How stupid are these comforting dreams. Stupid because of their impossibility, comforting because of the poetic feeling with which they are filled. Granted, they will not, cannot indeed, come true; but why not let oneself be carried away by them if this fantasy is a source of such pure and lofty delight? It never occurred to Seriozha at that moment to ask himself the question: how could this woman become his wife when she was married already, and even if that were possible, would it be a good thing, the right thing? And if it were to be so, how then would he set about arranging his life? Beyond these few minutes of love and passion he was quite unable to picture this other life. True love experiences in itself such a range of sacred, innocent, powerful, invigorating, liberating feelings, that for true love neither crimes nor obstacles, nor the whole of the prosaic side of life, have any real existence.

Suddenly the sleigh came to a halt, and this interruption of the regular lulling motion roused him from his reverie. On his left he could see a snow-covered open space quite large for the city, with a few bare trees, and on his right the entrance porch of a low, rather crooked, drab little house with closed shutters.

‘What, are we outside the town?’ he enquired of the driver.

‘Not at all, this is Patriarch’s Ponds if you want to know, and that’s right next to Kozikhi.’

N.N. and the cheery General were already standing by the entrance. The latter was alternately kicking the cracked and shaky-looking house door with his foot, and tugging at a rusty piece of bent wire which hung from the lintel, shouting quite loudly as he did so: ‘Hey, you girls in there! Open up, girls!’ At length a rustling sound was heard – the noise of uncertain, cautious slippered footsteps, there was a glimmer of light behind the shutters, and the door opened. On the threshold appeared a bent old woman in a fox-fur coat which she had thrown on over a white nightshirt, holding a guttering tallow candle in her wrinkled hands. From a first glance at her sharp, forceful, wrinkled features, her glittering dark eyes, the jet-black hair streaked with grey sticking out from beneath her kerchief, and the swarthy brick-like hue of her skin, it could be seen beyond a doubt that she was a gypsy. She held up the candle to the faces of N.N. and the General, and at once recognized them, apparently with delight.

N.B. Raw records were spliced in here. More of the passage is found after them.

RHEA:10976: 2-hydroxyquinoline 5,6-dioxygenase

Enzyme classification: EC 1.14.12.16, 2-hydroxyquinoline 5,6-dioxygenase
Equation: quinolin-2-ol + NADH + O2 + H(+) = 5,6-dihydroquinoline-2,5,6-triol + NAD(+)
Left side:
- quinolin-2-ol: CHEBI:16365; formula C9H7NO, charge 0; SMILES Oc1ccc2ccccc2n1
- NADH [NADH(2−)]: CHEBI:57945; formula C21H27N7O14P2, charge -2; SMILES NC(=O)C1=CN([C@@H]2O[C@H](COP(=O)([O-])OP(=O)([O-])OC[C@H]3O[C@@H](n4cnc5c(N)ncnc54)[C@H](O)[C@@H]3O)[C@@H](O)[C@H]2O)C=CC1
- O2 [dioxygen]: CHEBI:15379; formula O2, charge 0; SMILES O=O
- H(+) [hydron]: CHEBI:15378; formula H, charge 1; SMILES [H+]
Right side:
- 5,6-dihydroquinoline-2,5,6-triol: CHEBI:17244; formula C9H9NO3, charge 0; SMILES Oc1ccc2c(n1)C=CC(O)C2O
- NAD(+) [NAD(1−)]: CHEBI:57540; formula C21H26N7O14P2, charge -1; SMILES NC(=O)c1ccc[n+]([C@@H]2O[C@H](COP(=O)([O-])OP(=O)([O-])OC[C@H]3O[C@@H](n4cnc5c(N)ncnc54)[C@H](O)[C@@H]3O)[C@@H](O)[C@H]2O)c1
Reaction SMILES (left to right): OC1=NC2=C(C=CC=C2)C=C1.NC(=O)C1=CN([C@@H]2O[C@H](COP(=O)([O-])OP(=O)([O-])OC[C@H]3O[C@@H](N4C=NC5=C4N=CN=C5N)[C@H](O)[C@@H]3O)[C@@H](O)[C@H]2O)C=CC1.O=O.[H+]>>OC1=CC=C2C(=N1)C=CC(O)C2O.NC(=O)C1=CC=C[N+]([C@@H]2O[C@H](COP(=O)([O-])OP(=O)([O-])OC[C@H]3O[C@@H](N4C=NC5=C4N=CN=C5N)[C@H](O)[C@@H]3O)[C@@H](O)[C@H]2O)=C1
Status: approved, chemically balanced.
Gene Ontology function: GO:0018629 2-hydroxyquinoline 5,6-dioxygenase activity
Cross-references: MetaCyc 1.14.12.16-RXN; KEGG R05157

Literature: PMID:7556204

‘Ah, goodness gracious, good Lord! Mikhail Nikolayevich, my little father,’ she began in her harsh voice, with that particular accent which is peculiar to gypsies. ‘What a joy to see you, sun of our lives that you are! Aiee, and you too, N.N., it’s such a long time since you paid us a visit: won’t the girls be glad to see you! We humbly bid you come in, and we’ll have some dancing for you!’

‘Are your people at home, then?’

‘Yes, yes, all at home, they’ll come running, my golden one. Come in, come in.’

Entrons,’19 said N.N., and all four of them, without removing their hats and overcoats, entered a small, lowceilinged dirty room which, its untidiness apart, resembled the sort of room normally to be found in the houses of lower-middle-class folk: it was furnished with little mirrors in pretty frames, a tattered wooden-backed divan, and dirty-looking veneered chairs and tables.